Женя шагнула вперёд и сразу наткнулась на него. Когда он успел только вскочить на ноги? Он держал её бережно, но… но это не было объятием. Но её это уже не могло остановить.
– Эркин.
– Да, Женя.
– Скажи, я совсем не нравлюсь тебе?
– Что? Я… я не понимаю…
– Не надо, Эркин. Ты всё понимаешь. Ты не хочешь близости между нами, да?
Он молчал. Она стояла, опустив руки, касаясь плечом его груди, и его руки лежали кольцом вокруг неё. Не давали упасть и не касались. И она продолжала.
– Почему? Я стала такая некрасивая?
– Нет, – у него был хриплый сдавленный голос. – Ты… Женя, ты… – у него как пережало горло, и он не закончил фразу.
– Эркин, тогда, ну, когда мы встретились, ты… я ведь понравилась тебе тогда?
– Да.
– Помнишь, я плакала тогда?

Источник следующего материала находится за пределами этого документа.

Column: pr2c00551_si_005.xlsx-Exp1_ratios-Gene_names
Caption: pr2c00551_si_005.xlsx
Genes (504): ACTA1, ACTB, ACTG1, ACTN1, ACTN4, ADAM10, ADAM17, ADAM19, ADAM9, ADM, AGO3, AGRN, AHCY, AHNAK, AK2, ALCAM, ALDOA, ALYREF, ANG, ANKRD30A, ANXA1, ANXA2, AOC1, APLP2, APOC3, APOD, APP, AREG, ARF1, ARG1, ARHGDIA, ARPC4, ART4, ATP1B3, ATP6AP1, AZGP1, B2M, B4GALT1, B4GALT4, BCAM, BICD2, BMP1, BMP4, BMP7, BRSK1, BTF3, C1GALT1C1, C6orf15, CA12, CA2, CA6, CA9, CACHD1, CALM2, CALML5, CALR, CALU, CANT1, CAP1, CASP14, CAT, CCDC80, CCK, CCL15, CCL20, CCL24, CCN2, CD74, CDCP1, CDH1, CDH17, CDH3, CDK17, CEMIP, CFAP44, CFB, CFD, CFL1, CHI3L1, CHID1, CILP2, CKB, CLIC1, CLSTN1, CLSTN2, CLSTN3, CLTC, CLU, COCH, COL17A1, COL1A1, COL1A2, COL4A2, COL6A1, CPE, CRIM1, CST3, CST6, CTNNA1, CTNNB1, CTSB, CTSD, CTSH, CTSL, CTSS, CTSV, CTSZ, CXCL1, CXCL2, CXCL3, DAG1, DCD, DDN, DDR1, DDX17, DDX5, DHX9, DKK1, DKK3, DKK4, DNAJB11, DPYS, DSC1, DSC2, DSG1, DSG2, DSP, ECM1, EDN1, EEF1A1, EEF1G, EEF2, EFNA1, EFNA3, EFNB1, EIF3H, EIF4EBP2, EIF5A, ENO1, EPCAM, EPHA2, EPHA4, EPHB2, EPHB3, EREG, ERH, ERP44, EWSR1, EZR, F11R, FABP1, FABP5, FAM3C, FAM3D, FAT1, FBLN1, FGF19, FGFBP1, FGFRL1, FLNB, FMOD, FN1, FRAS1, FSCN1, FSTL3, FUBP1, FUS, FUT6, GALNT1, GALNT10, GALNT2, GALNT6, GANAB, GAPDH, GAS6, GCNT1, GCNT3, GDF15, GDI2, GGH, GLG1, GM2A, GPC1, GPX3, GRN, GSTP1, H1-0, H1-2, H2AC12, H2BC5, H3-3B, H4C8, HINT1, HLA-A, HLA-B, HLA-C, HMGB1, HNRNPA1, HNRNPA2B1, HNRNPAB, HNRNPC, HNRNPD, HNRNPF, HNRNPH1, HNRNPK, HSP90AA1, HSP90AB1, HSPA1A, HSPA5, HSPA6, HSPA8, HSPD1, HSPG2, HTRA1, HYOU1, IDH1, IGF2BP3, IGFBP1, IGFBP2, IGFBP3, IGFBP4, IGFBP6, IGFBPL1, IL1R2, ILF3, ITGB4, JAG1, JUP, KHSRP, KIAA0319L, KLK10, KLK11, KLK6, KLK7, KLK8, KPRP, KRT1, KRT18, KRT19, KRT2, KRT6B, LAMA1, LAMA3, LAMA5, LAMB1, LAMB2, LAMB3, LAMC1, LAMC2, LASP1, LCN1, LCN2, LDHA, LDHB, LDLR, LFNG, LGALS3, LGALS3BP, LGALS4, LGMN, LIPG, LMAN2, LMNA, LOC102723407, LRG1, LSR, LTBP1, LTBP3, LTBP4, LYZ, MAN1A1, MAT2A, MDH2, MDK, MELTF, MEP1A, MET, METRNL, MFAP2, MFGE8, MGAT5, MIA, MICA, MICB, MIF, MINPP1, MMP1, MMP10, MMP14, MMP15, MMP7, MSLN, MYL12A, NACA, NBL1, NCAM2, NECTIN1, NECTIN2, NELL1, NEO1, NID1, NME2, NOMO3, NONO, NOTCH2, NOTUM, NPC2, NPM1, NRCAM, NRP1, NRP2, NUCB1, NUCB2, NUCKS1, NUCLEOLIN, NUDC, OAF, OS9, P4HB, PABPC1, PABPN1, PAM, PARK7, PARP1, PCBP1, PCBP2, PCDH1, PCMT1, PCNA, PCSK5, PCSK9, PDCD6IP, PDGFB, PDIA3, PDIA4, PEBP1, PFN1, PGAM1, PGD, PGK1, PHF2, PI3, PIGR, PKM, PKP1, PLAT, PLAU, PLOD1, PLOD3, PLSCR4, PLTP, PNN, PNP, POF1B, PPA1, PPIA, PPIB, PPL, PRAP1, PRDX1, PRDX2, PRNP, PRSS22, PSAP, PSAPL1, PSMA6, PSMB1, PSMB6, PTGES3, PTGFRN, PTK7, PTPRF, PTPRK, PUF60, PVR, PXDN, QPCT, QSOX1, RAB1A, RAC1, RACK1, RARRES1, RB1CC1, RBMX, RBP4, RCN1, RCN2, REG4, REN, RIC8A, RNASET2, RPLP2, RPS28, RUVBL1, S100A10, S100A11, S100A16, S100A4, S100A7, S100A8, S100A9, S100P, SBSN, SCG5, SDC4, SDCBP, SDF2L1, SDF4, SEMA3A, SEMA3B, SEMA3C, SEMA3F, SEMA4B, SEMA5A, SEMA7A, SERBP1, SERF2, SERPINA1, SERPINA11, SERPINB1, SERPINB12, SERPINE1, SERPINE2, SERPINI1, SF1, SF3B4, SFN, SFPQ, SGCE, SH3BGRL3, SLIT1, SLPI, SMOC1, SMOC2, SNX31, SOD3, SORL1, SPINT1, SPINT2, SPON1, SPRING1, SPTBN2, SRP9, SRPX2, SRRM1, SRSF1, ST13, ST14, STAT3, STC2, STIP1, STMN2, STRADA, SUMO2, SYNCRIP, SYNE1, SYNJ2BP-COX16, TAGLN2, TALDO1, TBC1D26, TCN2, TCOF1, TF, TFF2, TFPI, TGFBI, TGM3, TIMP1, TIMP2, TIMP4, TINAGL1, TKT, TMED4, TNC, TNFRSF11B, TNFRSF12A, TNFSF15, TPI1, TPM3, TPT1, TUBA1C, TUBB4B, TWSG1, TXN, TXNRD1, U2AF2, UBB, UBE2N, UFD1, ULBP2, ULBP3, UXS1, VCL, VCP, VEGFA, VWA1, VWA2, WASHC3, XYLT1, YWHAB, YWHAE, YWHAG, YWHAQ, YWHAZ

Когда мы прощались. Я думала, что никогда не увижу тебя, что мы навсегда расстаёмся.
– Да, помню, – теперь он говорил тихо и очень глухо.
– Я ждала тебя. Ты пришёл. И тебя нет. Почему? Ну, говори же, Эркин. Я хочу знать. Ты разлюбил меня?
– Нет, – и таким криком у него это вырвалось, что она повернулась к нему, прижалась и охватила, обняла его, такая боль звучала в этом еле слышном крике-шёпоте. – Женя, ты… у меня ничего нет, только ты. Я живу, потому что ты есть. Не будет тебя, и мне жить незачем. Не будь тебя… я только тобой и жил. Женя…
– Ну, так что ж тогда? Что мешает тебе?
– Я… я уже пять лет… не спальник, я скотником был. Вот, у меня и руки стали… Я дотронуться до тебя боюсь, что больно сделаю.
Женя засмеялась.
– А я думала, что тебе неприятно, когда я тебя трогаю.
– Женя… я боялся…
– А ты не бойся, дотронься. У меня же тоже вот, – она провела ладонью по его левой щеке. – Чувствуешь, какие шершавые. Тебе же не больно?
– Нет.
– И мне не будет. Ёжик мой, ёжики всегда колючие.
«Дурак, сволочь, скажи ей всё, она же не знает ничего, не понимает!» – кричал он себе, а его руки уже прижимали её, и он уже ловил губами её ладони, гладившие ему лицо. Нет, не скажет он, что будет, то и будет. Не может он так мучить её, пусть будет, как будет. Она к нему пришла, сказала то, чего он не ждал услышать, не думал, что вообще могут быть такие слова.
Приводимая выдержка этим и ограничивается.